▶ PROBLEM
Take the material below and output exactly the run of lines from the one containing "GM418_04490: endonuclease MutS2 [K07456]" down to the one containing "xseB (GM418_22370): exodeoxyribonuclease", with both included.

▶ MATERIAL PROVIDED
Pathway: Mismatch repair - Maribellus comscasis
KEGG pathway mcos03430
Organism: Maribellus comscasis (Prokaryotes > Bacteria > Bacteroidota > Maribellus)
Class: Genetic Information Processing > Replication and repair

DNA mismatch repair (MMR) is a highly conserved biological pathway that plays a key role in maintaining genomic stability. MMR corrects DNA mismatches generated during DNA replication, thereby preventing mutations from becoming permanent in dividing cells. MMR also suppresses homologous recombination and was recently shown to play a role in DNA damage signaling. Defects in MMR are associated with genome-wide instability, predisposition to certain types of cancer including HNPCC, resistance to certain chemotherapeutic agents, and abnormalities in meiosis and sterility in mammalian systems. The Escherichia coli MMR pathway has been extensively studied and is well characterized. In E. coli, the mismatch-activated MutS-MutL-ATP complex licenses MutH to incise the nearest unmethylated GATC sequence. UvrD and an exonuclease generate a gap. This gap is filled by pol III and DNA ligase. The GATC sites are then methylated by Dam. Several human MMR proteins have been identified based on their homology to E. coli MMR proteins. These include human homologs of MutS and MutL. Although E. coli MutS and MutL proteins are homodimers, human MutS and MutL homologs are heterodimers. The role of hemimethylated dGATC sites as a signal for strand discrimination is not conserved from E. coli to human. Human MMR is presumed to be nick-directed in vivo, and is thought to discriminate daughter and template strands using a strand-specific nick.

Genes:
mutS (GM418_08260): DNA mismatch repair protein MutS [K03555]
GM418_15930: hypothetical protein [K03555]
GM418_04490: endonuclease MutS2 [K07456]
mutL (GM418_08560): DNA mismatch repair endonuclease MutL [K03572]
GM418_04630: AAA family ATPase [K03657; EC 5.6.2.4]
GM418_22365: exodeoxyribonuclease VII large subunit [K03601; EC 3.1.11.6]
xseB (GM418_22370): exodeoxyribonuclease VII small subunit [K03602; EC 3.1.11.6]
recJ (GM418_16035): single-stranded-DNA-specific exonuclease RecJ [K07462; EC 3.1.-.-]
ssb (GM418_24075): single-stranded DNA-binding protein [K03111]
ssb (GM418_01820): single-stranded DNA-binding protein [K03111]
dnaE (GM418_09450): DNA polymerase III subunit alpha [K02337; EC 2.7.7.7]
dnaN (GM418_20550): DNA polymerase III subunit beta [K02338; EC 2.7.7.7]
GM418_17745: DNA polymerase III subunit gamma/tau [K02343; EC 2.7.7.7]
holA (GM418_17535): DNA polymerase III subunit delta [K02340; EC 2.7.7.7]
GM418_13330: DNA polymerase III subunit delta [K02341; EC 2.7.7.7]
GM418_03520: hypothetical protein [K02342; EC 2.7.7.7]
GM418_20555: 3'-5' exonuclease [K02342; EC 2.7.7.7]
ligA (GM418_25215): NAD-dependent DNA ligase LigA [K01972; EC 6.5.1.2]
GM418_30135: Dam family site-specific DNA-(adenine-N6)-methyltransferase [K06223; EC 2.1.1.72]
GM418_10590: Dam family site-specific DNA-(adenine-N6)-methyltransferase [K06223; EC 2.1.1.72]
GM418_14510: Dam family site-specific DNA-(adenine-N6)-methyltransferase [K06223; EC 2.1.1.72]
GM418_21140: Dam family site-specific DNA-(adenine-N6)-methyltransferase [K06223; EC 2.1.1.72]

▶ ANSWER TO THIS PROBLEM
GM418_04490: endonuclease MutS2 [K07456]
mutL (GM418_08560): DNA mismatch repair endonuclease MutL [K03572]
GM418_04630: AAA family ATPase [K03657; EC 5.6.2.4]
GM418_22365: exodeoxyribonuclease VII large subunit [K03601; EC 3.1.11.6]
xseB (GM418_22370): exodeoxyribonuclease VII small subunit [K03602; EC 3.1.11.6]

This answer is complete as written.